Две тысячи двести пятьдесят.
А результаты нулевые. Похоже, до самого центра земной тверди, до самой середки, до расплавленной кипящей лавы, которая греет наш огромный вращающийся шарик изнутри, будет глина – рыжеватая, когда-то липко мнущаяся масса, а теперь окаменевшая, способная довести до бешенства, до отчаяния.
Болели глаза, болели руки, ноги, пальцы, крестец, плечи – кости теряли прочность от усталости, от боли и внутренней подавленности, они не в состоянии уже были держать тело собранным, в боевой готовности – каждое движение причиняло неудобство, а то и страдание.
По вечерам Корнеев делал чайные припарки глазам – помогало. Но меньше, чем раньше. Наверное, глаза привыкли уже к ним. А раз привыкли – значит, этот способ скоро станет бездейственным, надо искать что-то новое.
Две тысячи триста пробуренных метров!
Пусто. Глина. Нет бы высверкнуть зарницей какому-нибудь, хотя бы даже слабому промельку надежды, да, увы – тьма, тьма, тьма.
И все равно жизнь брала свое. Были в ней не только печали и заботы, но и радости. Воронков и Окороков дружно ухаживали за Викой – далась же им эта девчонка!
Воронков как-то всю бригаду буровую потряс: никто не знал, ни единая душа, что он пишет стихи.
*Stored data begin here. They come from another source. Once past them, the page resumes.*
Protein biosynthesis > ribosome biogenesis > large ribosomal subunit (LSU) > LSU proteome > component RPL23 (10):
LOC119291977, TRIDC1AG022580, TRIDC1BG027270, TRIDC2BG089860, TRIDC4AG069960, TRIDC4BG057920, TRIDC5AG072570, TRIDC6AG057230, TRIDC6BG044630, TRIDC6BG066740

Protein biosynthesis > ribosome biogenesis > large ribosomal subunit (LSU) > LSU proteome > component RPL23a (2):
- TRIDC2BG054940
- TRIDC2AG051280

Protein biosynthesis > ribosome biogenesis > large ribosomal subunit (LSU) > LSU proteome > component RPL24 (2):
TRIDC5AG004740, TRIDC5BG005100

Protein biosynthesis > ribosome biogenesis > large ribosomal subunit (LSU) > LSU proteome > component RPL26 (2):
TRIDC3AG017180, TRIDC3BG022470

Protein biosynthesis > ribosome biogenesis > large ribosomal subunit (LSU) > LSU proteome > component RPL27 (3):
TRIDC7AG047500, TRIDC7AG073720, TRIDC7BG040110

Protein biosynthesis > ribosome biogenesis > large ribosomal subunit (LSU) > LSU proteome > component RPL27a (2):
- LOC119353817 (60S ribosomal protein L27a-3-like)
- LOC119363004 (60S ribosomal protein L27a-3-like)

Protein biosynthesis > ribosome biogenesis > large ribosomal subunit (LSU) > LSU proteome > component RPL28 (16):
LOC119268689, LOC119276606, LOC119338526, LOC119367255, TRIDC1BG017100, TRIDC1BG061190, TRIDC2BG011270, TRIDC3AG054470, TRIDC3BG065460, TRIDC4BG001200, TRIDC5AG015890, TRIDC5AG053290, TRIDC6BG002170, TRIDC6BG063270, TRIDC7BG013800, TRIDC7BG066620

Protein biosynthesis > ribosome biogenesis > large ribosomal subunit (LSU) > LSU proteome > component RPL5 (6):
TRIDC5AG054440, TRIDC5BG058440, LOC119355106, TRIDC5BG058410, LOC119364231, LOC119355104

Protein biosynthesis > ribosome biogenesis > large ribosomal subunit (LSU) > LSU proteome > component RPL29 (3):
TRIDC1AG034000, TRIDC1BG039490, TRIDC6BG027720

Protein biosynthesis > ribosome biogenesis > large ribosomal subunit (LSU) > LSU proteome > component RPL30 (7):
- LOC119267986 (60S ribosomal protein L30)
- TRIDC1AG045670
- TRIDC3BG004260
- TRIDC3BG029900
- TRIDC4BG026150
- TRIDC7AG068820
- TRIDC7BG063140

Protein biosynthesis > ribosome biogenesis > large ribosomal subunit (LSU) > LSU proteome > component RPL31 (3):
- LOC119329572 (60S ribosomal protein L31)
- LOC119337288 (60S ribosomal protein L31-like)
- TRIDC6BG050410

Protein biosynthesis > ribosome biogenesis > large ribosomal subunit (LSU) > LSU proteome > component RPL32 (8):
- LOC119328526 (60S ribosomal protein L32-1)
- LOC119336416 (60S ribosomal protein L32-1-like)
- LOC119339501 (60S ribosomal protein L32-1-like)
- TRIDC5AG041950
- TRIDC5AG041970
- TRIDC5BG045900
- TRIDC5BG045930
- TRIDC7AG033070

Protein biosynthesis > ribosome biogenesis > large ribosomal subunit (LSU) > LSU proteome > component RPL34 (6):
- LOC119329558 (60S ribosomal protein L34-like)
- LOC119337545 (60S ribosomal protein L34-like)
- LOC119364496 (60S ribosomal protein L34)
- LOC119309769 (60S ribosomal protein L34)
- TRIDC2AG047450
- LOC119301735 (60S ribosomal protein L34)
## Fatty acid biosynthesis, elongation (module M00083, complete in this genome)
Step 1: Acetyl-[acyl-carrier protein] + Malonyl-[acyl-carrier protein] => Acetoacetyl-[acp]. Acetyl-[acyl-carrier protein] + Malonyl-[acyl-carrier protein] <=> Acetoacetyl-[acp] + CO2 + Acyl-carrier protein (R04355, EC 2.3.1.179). Catalysed by 3-oxoacyl-[acyl-carrier-protein] synthase II: C694_02880.
Step 2: Acetoacetyl-[acp] <=> (3R)-3-Hydroxybutanoyl-[acyl-carrier protein]. (3R)-3-Hydroxybutanoyl-[acyl-carrier protein] + NADP+ <=> Acetoacetyl-[acp] + NADPH + H+ (R04533, EC 1.1.1.100). Catalysed by 3-oxoacyl-[acyl-carrier protein] reductase: fabG (C694_02895).
Step 3: (3R)-3-Hydroxybutanoyl-[acyl-carrier protein] <=> But-2-enoyl-[acyl-carrier protein]. (3R)-3-Hydroxybutanoyl-[acyl-carrier protein] <=> But-2-enoyl-[acyl-carrier protein] + H2O (R04428, EC 4.2.1.59). Catalysed by 3-hydroxyacyl-[acyl-carrier-protein] dehydratase: fabZ (C694_07100).
Step 4: But-2-enoyl-[acyl-carrier protein] <=> Butyryl-[acp]. Butyryl-[acp] + NAD+ <=> But-2-enoyl-[acyl-carrier protein] + NADH + H+ (R04429, EC 1.3.1.9). Catalysed by enoyl-[acyl-carrier protein] reductase I: C694_00970. Alternatively: Butyryl-[acp] + NADP+ <=> But-2-enoyl-[acyl-carrier protein] + NADPH + H+ (R04430, EC 1.3.1.10). Catalysed by enoyl-[acyl-carrier protein] reductase I: C694_00970.
Step 5: Butyryl-[acp] + Malonyl-[acyl-carrier protein] => 3-Oxohexanoyl-[acp]. Butyryl-[acp] + Malonyl-[acyl-carrier protein] <=> 3-Oxohexanoyl-[acp] + CO2 + Acyl-carrier protein (R04952, EC 2.3.1.179). Catalysed by 3-oxoacyl-[acyl-carrier-protein] synthase II: C694_02880.
Step 6: 3-Oxohexanoyl-[acp] <=> (3R)-3-Hydroxyhexanoyl-[acyl-carrier protein]. (3R)-3-Hydroxyhexanoyl-[acyl-carrier protein] + NADP+ <=> 3-Oxohexanoyl-[acp] + NADPH + H+ (R04953, EC 1.1.1.100). Catalysed by 3-oxoacyl-[acyl-carrier protein] reductase: fabG.
Step 7: (3R)-3-Hydroxyhexanoyl-[acyl-carrier protein] <=> trans-Hex-2-enoyl-[acp]. (3R)-3-Hydroxyhexanoyl-[acyl-carrier protein] <=> trans-Hex-2-enoyl-[acp] + H2O (R04954, EC 4.2.1.59). Catalysed by 3-hydroxyacyl-[acyl-carrier-protein] dehydratase: fabZ.
Step 8: trans-Hex-2-enoyl-[acp] <=> Hexanoyl-[acp]. Hexanoyl-[acp] + NAD+ <=> trans-Hex-2-enoyl-[acp] + NADH + H+ (R04955, EC 1.3.1.9). Catalysed by enoyl-[acyl-carrier protein] reductase I: C694_00970. Alternatively: Hexanoyl-[acp] + NADP+ <=> trans-Hex-2-enoyl-[acp] + NADPH + H+ (R04956, EC 1.3.1.10). Catalysed by enoyl-[acyl-carrier protein] reductase I: C694_00970.
Step 9: Hexanoyl-[acp] + Malonyl-[acyl-carrier protein] => 3-Oxooctanoyl-[acp]. Hexanoyl-[acp] + Malonyl-[acyl-carrier protein] <=> 3-Oxooctanoyl-[acp] + CO2 + Acyl-carrier protein (R04957, EC 2.3.1.179). Catalysed by 3-oxoacyl-[acyl-carrier-protein] synthase II: C694_02880.
Step 10: 3-Oxooctanoyl-[acp] <=> (3R)-3-Hydroxyoctanoyl-[acyl-carrier protein]. (3R)-3-Hydroxyoctanoyl-[acyl-carrier protein] + NADP+ <=> 3-Oxooctanoyl-[acp] + NADPH + H+ (R04536, EC 1.1.1.100). Catalysed by 3-oxoacyl-[acyl-carrier protein] reductase: fabG.
Step 11: (3R)-3-Hydroxyoctanoyl-[acyl-carrier protein] <=> trans-Oct-2-enoyl-[acp]. (3R)-3-Hydroxyoctanoyl-[acyl-carrier protein] <=> trans-Oct-2-enoyl-[acp] + H2O (R04537, EC 4.2.1.59). Catalysed by 3-hydroxyacyl-[acyl-carrier-protein] dehydratase: fabZ.
Step 12: trans-Oct-2-enoyl-[acp] <=> Octanoyl-[acp]. Octanoyl-[acp] + NAD+ <=> trans-Oct-2-enoyl-[acp] + NADH + H+ (R04958, EC 1.3.1.9). Catalysed by enoyl-[acyl-carrier protein] reductase I: C694_00970. Alternatively: Octanoyl-[acp] + NADP+ <=> trans-Oct-2-enoyl-[acp] + NADPH + H+ (R04959, EC 1.3.1.10). Catalysed by enoyl-[acyl-carrier protein] reductase I: C694_00970.
Step 13: Octanoyl-[acp] + Malonyl-[acyl-carrier protein] => 3-Oxodecanoyl-[acp]. Octanoyl-[acp] + Malonyl-[acyl-carrier protein] <=> 3-Oxodecanoyl-[acp] + CO2 + Acyl-carrier protein (R04960, EC 2.3.1.179). Catalysed by 3-oxoacyl-[acyl-carrier-protein] synthase II: C694_02880.
Step 14: 3-Oxodecanoyl-[acp] <=> (3R)-3-Hydroxydecanoyl-[acyl-carrier protein]. (3R)-3-Hydroxydecanoyl-[acyl-carrier protein] + NADP+ <=> 3-Oxodecanoyl-[acp] + NADPH (R04534, EC 1.1.1.100). Catalysed by 3-oxoacyl-[acyl-carrier protein] reductase: fabG.
Step 15: (3R)-3-Hydroxydecanoyl-[acyl-carrier protein] <=> trans-Dec-2-enoyl-[acp]. (3R)-3-Hydroxydecanoyl-[acyl-carrier protein] <=> trans-Dec-2-enoyl-[acp] + H2O (R04535, EC 4.2.1.59). Catalysed by 3-hydroxyacyl-[acyl-carrier-protein] dehydratase: fabZ.
Step 16: trans-Dec-2-enoyl-[acp] <=> Decanoyl-[acp]. Decanoyl-[acp] + NAD+ <=> trans-Dec-2-enoyl-[acp] + NADH + H+ (R04961, EC 1.3.1.9). Catalysed by enoyl-[acyl-carrier protein] reductase I: C694_00970. Alternatively: Decanoyl-[acp] + NADP+ <=> trans-Dec-2-enoyl-[acp] + NADPH + H+ (R04962, EC 1.3.1.10). Catalysed by enoyl-[acyl-carrier protein] reductase I: C694_00970.
Step 17: Decanoyl-[acp] + Malonyl-[acyl-carrier protein] => 3-Oxododecanoyl-[acp]. Decanoyl-[acp] + Malonyl-[acyl-carrier protein] <=> 3-Oxododecanoyl-[acp] + CO2 + Acyl-carrier protein (R04963, EC 2.3.1.179). Catalysed by 3-oxoacyl-[acyl-carrier-protein] synthase II: C694_02880.
Step 18: 3-Oxododecanoyl-[acp] <=> (3R)-3-Hydroxydodecanoyl-[acyl-carrier protein]. (3R)-3-Hydroxydodecanoyl-[acyl-carrier protein] + NADP+ <=> 3-Oxododecanoyl-[acp] + NADPH + H+ (R04964, EC 1.1.1.100). Catalysed by 3-oxoacyl-[acyl-carrier protein] reductase: fabG.
Step 19: (3R)-3-Hydroxydodecanoyl-[acyl-carrier protein] <=> trans-Dodec-2-enoyl-[acp]. (3R)-3-Hydroxydodecanoyl-[acyl-carrier protein] <=> trans-Dodec-2-enoyl-[acp] + H2O (R04965, EC 4.2.1.59). Catalysed by 3-hydroxyacyl-[acyl-carrier-protein] dehydratase: fabZ.
Step 20: trans-Dodec-2-enoyl-[acp] <=> Dodecanoyl-[acyl-carrier protein]. Dodecanoyl-[acyl-carrier protein] + NAD+ <=> trans-Dodec-2-enoyl-[acp] + NADH + H+ (R04724, EC 1.3.1.9). Catalysed by enoyl-[acyl-carrier protein] reductase I: C694_00970. Alternatively: Dodecanoyl-[acyl-carrier protein] + NADP+ <=> trans-Dodec-2-enoyl-[acp] + NADPH + H+ (R04725, EC 1.3.1.10). Catalysed by enoyl-[acyl-carrier protein] reductase I: C694_00970.
Step 21: Dodecanoyl-[acyl-carrier protein] + Malonyl-[acyl-carrier protein] => 3-Oxotetradecanoyl-[acp]. Dodecanoyl-[acyl-carrier protein] + Malonyl-[acyl-carrier protein] <=> 3-Oxotetradecanoyl-[acp] + CO2 + Acyl-carrier protein (R04726, EC 2.3.1.179). Catalysed by 3-oxoacyl-[acyl-carrier-protein] synthase II: C694_02880.
Step 22: 3-Oxotetradecanoyl-[acp] <=> (3R)-3-Hydroxytetradecanoyl-[acyl-carrier protein]. (3R)-3-Hydroxytetradecanoyl-[acyl-carrier protein] + NADP+ <=> 3-Oxotetradecanoyl-[acp] + NADPH + H+ (R04566, EC 1.1.1.100). Catalysed by 3-oxoacyl-[acyl-carrier protein] reductase: fabG.
Step 23: (3R)-3-Hydroxytetradecanoyl-[acyl-carrier protein] <=> trans-Tetradec-2-enoyl-[acp]. (3R)-3-Hydroxytetradecanoyl-[acyl-carrier protein] <=> trans-Tetradec-2-enoyl-[acp] + H2O (R04568, EC 4.2.1.59). Catalysed by 3-hydroxyacyl-[acyl-carrier-protein] dehydratase: fabZ.
Step 24: trans-Tetradec-2-enoyl-[acp] <=> Tetradecanoyl-[acp]. Tetradecanoyl-[acp] + NAD+ <=> trans-Tetradec-2-enoyl-[acp] + NADH + H+ (R04966, EC 1.3.1.9). Catalysed by enoyl-[acyl-carrier protein] reductase I: C694_00970. Alternatively: Tetradecanoyl-[acp] + NADP+ <=> trans-Tetradec-2-enoyl-[acp] + NADPH + H+ (R04967, EC 1.3.1.10). Catalysed by enoyl-[acyl-carrier protein] reductase I: C694_00970.
Step 25: Tetradecanoyl-[acp] + Malonyl-[acyl-carrier protein] => 3-Oxohexadecanoyl-[acp]. Tetradecanoyl-[acp] + Malonyl-[acyl-carrier protein] <=> 3-Oxohexadecanoyl-[acp] + CO2 + Acyl-carrier protein (R04968, EC 2.3.1.179). Catalysed by 3-oxoacyl-[acyl-carrier-protein] synthase II: C694_02880.
Step 26: 3-Oxohexadecanoyl-[acp] <=> (3R)-3-Hydroxypalmitoyl-[acyl-carrier protein]. (3R)-3-Hydroxypalmitoyl-[acyl-carrier protein] + NADP+ <=> 3-Oxohexadecanoyl-[acp] + NADPH + H+ (R04543, EC 1.1.1.100). Catalysed by 3-oxoacyl-[acyl-carrier protein] reductase: fabG.
Step 27: (3R)-3-Hydroxypalmitoyl-[acyl-carrier protein] <=> trans-Hexadec-2-enoyl-[acp]. (3R)-3-Hydroxypalmitoyl-[acyl-carrier protein] <=> trans-Hexadec-2-enoyl-[acp] + H2O (R04544, EC 4.2.1.59). Catalysed by 3-hydroxyacyl-[acyl-carrier-protein] dehydratase: fabZ.
Step 28: trans-Hexadec-2-enoyl-[acp] <=> Hexadecanoyl-[acp]. Hexadecanoyl-[acp] + NAD+ <=> trans-Hexadec-2-enoyl-[acp] + NADH + H+ (R04969, EC 1.3.1.9). Catalysed by enoyl-[acyl-carrier protein] reductase I: C694_00970. Alternatively: Hexadecanoyl-[acp] + NADP+ <=> trans-Hexadec-2-enoyl-[acp] + NADPH + H+ (R04970, EC 1.3.1.10). Catalysed by enoyl-[acyl-carrier protein] reductase I: C694_00970.
AGORA2 Bifidobacterium choerinum DSM 20434: Valine, leucine, and isoleucine metabolism
Organism: Bifidobacterium choerinum DSM 20434
20 reactions and 10 genes.

- (R)-2,3-Dihydroxy-3-methylpentanoate + Nicotinamide adenine dinucleotide phosphate <-> (R)-3-Hydroxy-3-methyl-2-oxopentanoate + proton + Nicotinamide adenine dinucleotide phosphate - reduced in the cytosol. (R)-2,3-Dihydroxy-3-methylpentanoate:NADP+ oxidoreductase (EC 1.1.1.86), encoded by K312_RS0107430.
- (S)-2-Aceto-2-hydroxybutanoate <-> (R)-3-Hydroxy-3-methyl-2-oxopentanoate in the cytosol. (S)-2-Aceto-2-hydroxybutanoate isomerase (EC 1.1.1.86, 5.4.99.3), encoded by K312_RS0107430.
- (R)-2,3-Dihydroxy-3-methylbutanoate -> 3-methyl-2-oxobutanoate + Water in the cytosol. dihydroxy-acid dehydratase (2,3-dihydroxy-3-methylbutanoate) (EC 4.2.1.9), encoded by K312_RS0103575.
- 3-Carboxy-3-hydroxy-4-methylpentanoate + Coenzyme A + proton <-> 3-methyl-2-oxobutanoate + Acetyl-CoA + Water in the cytosol. 3-methyl-2-oxobutanoate synthase (EC 2.3.3.13, 4.1.3.12), encoded by K312_RS0108425.
- 2-Oxoglutarate + L-valine <-> 3-methyl-2-oxobutanoate + L-glutamate in the cytosol. Valine Transaminase (EC 2.6.1.42, 2.6.1.6), encoded by K312_RS0106875.
- Pyruvate + L-valine <-> 3-methyl-2-oxobutanoate + L-alanine in the cytosol. Valine-pyruvate aminotransferase, reversible (EC 2.6.1.66), encoded by K312_RS0105355.
- 2-Oxoglutarate + L-isoleucine <-> 3-methyl-2-oxopentanoate + L-glutamate in the cytosol. Isoleucine Transaminase (EC 2.6.1.42), encoded by K312_RS0106875.
- 3-methyl-2-oxopentanoate + Coenzyme A + Nicotinamide adenine dinucleotide -> 2-methylbutanoyl-CoA(4-) + Carbon dioxide + Nicotinamide adenine dinucleotide - reduced in the cytosol. 2-oxoisovalerate dehydrogenase (acylating; 3-methyl-2-oxopentanoate) (EC 1.2.1.25), no gene assigned.
- 2-Oxoglutarate + L-leucine <-> 4-methyl-2-oxopentanoate + L-glutamate in the cytosol. Leucine Transaminase (EC 2.6.1.42, 2.6.1.6, 2.6.1.67), encoded by K312_RS0106875.
- 4-methyl-2-oxopentanoate + Coenzyme A + Nicotinamide adenine dinucleotide <-> Carbon dioxide + Isovaleryl-CoA + Nicotinamide adenine dinucleotide - reduced in the cytosol. 2-oxoisovalerate dehydrogenase (acylating; 4-methyl-2-oxopentaoate) (EC 1.2.1.25), no gene assigned.
- (R)-2,3-Dihydroxy-3-methylpentanoate -> 3-methyl-2-oxopentanoate + Water in the cytosol. Dihydroxy-acid dehydratase (2,3-dihydroxy-3-methylpentanoate) (EC 4.2.1.9), encoded by K312_RS0103575.
- 3-Carboxy-2-hydroxy-4-methylpentanoate + Nicotinamide adenine dinucleotide <-> 3-Carboxy-4-methyl-2-oxopentanoate + proton + Nicotinamide adenine dinucleotide - reduced in the cytosol. 3-isopropylmalate dehydrogenase (EC 1.1.1.85), encoded by K312_RS0105590.
- 3-Carboxy-2-hydroxy-4-methylpentanoate <-> 2-Isopropylmaleate + Water in the cytosol. 3-isopropylmalate dehydratase (EC 4.2.1.33), encoded by K312_RS0108310 or K312_RS0108315 or (K312_RS0108315 and K312_RS0108310).
- 2-Isopropylmaleate + Water <-> 3-Carboxy-3-hydroxy-4-methylpentanoate in the cytosol. 2-isopropylmalate hydratase (EC 4.2.1.33), encoded by K312_RS0108310 or K312_RS0108315 or (K312_RS0108315 and K312_RS0108310).
- (R)-2,3-Dihydroxy-3-methylbutanoate + Nicotinamide adenine dinucleotide phosphate <-> (S)-2-Acetolactate + proton + Nicotinamide adenine dinucleotide phosphate - reduced in the cytosol. ketol-acid reductoisomerase (2,3-dihydroxy-3-methylbutanoate) (EC 1.1.1.86), encoded by K312_RS0107430.
- (S)-2-Acetolactate + Thiamine diphosphate <-> Hydroxy ethyl Thiamin diphosphate + Pyruvate in the cytosol. 2-Acetolactate pyruvate-lyase (carboxylating) (EC 2.2.1.6), encoded by K312_RS0108140 and K312_RS0108145.
- 2-Oxobutanoate + Hydroxy ethyl Thiamin diphosphate <-> (S)-2-Aceto-2-hydroxybutanoate + Thiamine diphosphate in the cytosol. (S)-2-Aceto-2-hydroxybutanoate pyruvate-lyase (carboxylating) (EC 2.2.1.6), encoded by K312_RS0108140 and K312_RS0108145.
- proton + Pyruvate + Thiamine diphosphate -> Carbon dioxide + Hydroxy ethyl Thiamin diphosphate in the cytosol. pyruvatethiamin diphosphate acetaldehydetransferase (EC 2.2.1.6), encoded by K312_RS0108140 and K312_RS0108145.
- (S)-2-Acetolactate <-> 2-Oxo-3-hydroxyisovalerate in the cytosol. (S)-2-Acetolactate isomerase (EC 5.4.99.3, 1.1.1.86), encoded by K312_RS0107430.
- (R)-2,3-Dihydroxy-3-methylbutanoate + Nicotinamide adenine dinucleotide phosphate <-> 2-Oxo-3-hydroxyisovalerate + proton + Nicotinamide adenine dinucleotide phosphate - reduced in the cytosol. ketol-acid reductoisomerase (2,3-dihydroxy-3-methylbutanoate) (EC 1.1.1.86), encoded by K312_RS0107430.

Genes: K312_RS0107430, K312_RS0108425, K312_RS0108140, K312_RS0108145, K312_RS0103575, K312_RS0106875, K312_RS0105590, K312_RS0108310, K312_RS0108315, K312_RS0105355
A KEGG organism pathway
Organism: Linepithema humile (Argentine ant) (Eukaryotes > Animals > Insects > Hymenoptera)

[Reactions]
- Imidazole-4-acetaldehyde => Imidazole-4-acetate. Imidazole-4-acetaldehyde + NAD+ + H2O <=> Imidazole-4-acetate + NADH + H+ (R04065, EC 1.2.1.3). Catalysed by aldehyde dehydrogenase (NAD+): Aldh (105671548), 105674482; aldehyde dehydrogenase family 7 member A1: Aldh7A1 (105668398).
- Carnosine => L-Histidine. Carnosine + H2O <=> beta-Alanine + L-Histidine (R01166, EC 3.4.13.18). Catalysed by cytosolic nonspecific dipeptidase: Cndp2 (105675762).
- L-Histidine => Histamine. L-Histidine <=> Histamine + CO2 (R01167, EC 4.1.1.22). Catalysed by histidine decarboxylase: Hdc (105679173).
- Carnosine => beta-Alanyl-N(pi)-methyl-L-histidine. S-Adenosyl-L-methionine + Carnosine <=> S-Adenosyl-L-homocysteine + beta-Alanyl-N(pi)-methyl-L-histidine (R02144, EC 2.1.1.22). Catalysed by carnosine N-methyltransferase: 105670365.

The pathway described above: Histidine metabolism - Linepithema humile (Argentine ant)
KEGG pathway lhu00340
Class: Metabolism > Amino acid metabolism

А Воронков, оказывается, писал. И однажды целую кипу, толстую, тяжелую, отправил в Москву, в популярный молодежный журнал, с робкой надеждой: вдруг напечатают? Там робкой его надежде дозволили воплотиться в нечто материальное – одно из стихотворений взяли да напечатали. Вся воронковская почта приходила на адрес экспедиции. Когда он получил в толстом, глиняного цвета конверте экземпляр журнала, а отдельно – четвертушку почтового извещения о том, что ему поступил денежный перевод, то долго вертел четвертушку в руках, осмысливая происшедшее и едва сдерживая улыбку, готовую завладеть всем его лицом. Воронков не сразу и сообразил, откуда этот пакет, откуда деньги?
Когда сообразил, пришел в столовую к Вике поделиться новостью:
– Надо же! Александру Сергеевичу Пушкину больше платили.
– Что так? Чем недоволен?
Воронков поднял глаза, шевелил губами, то ли сочиняя, то ли считая что-то про себя.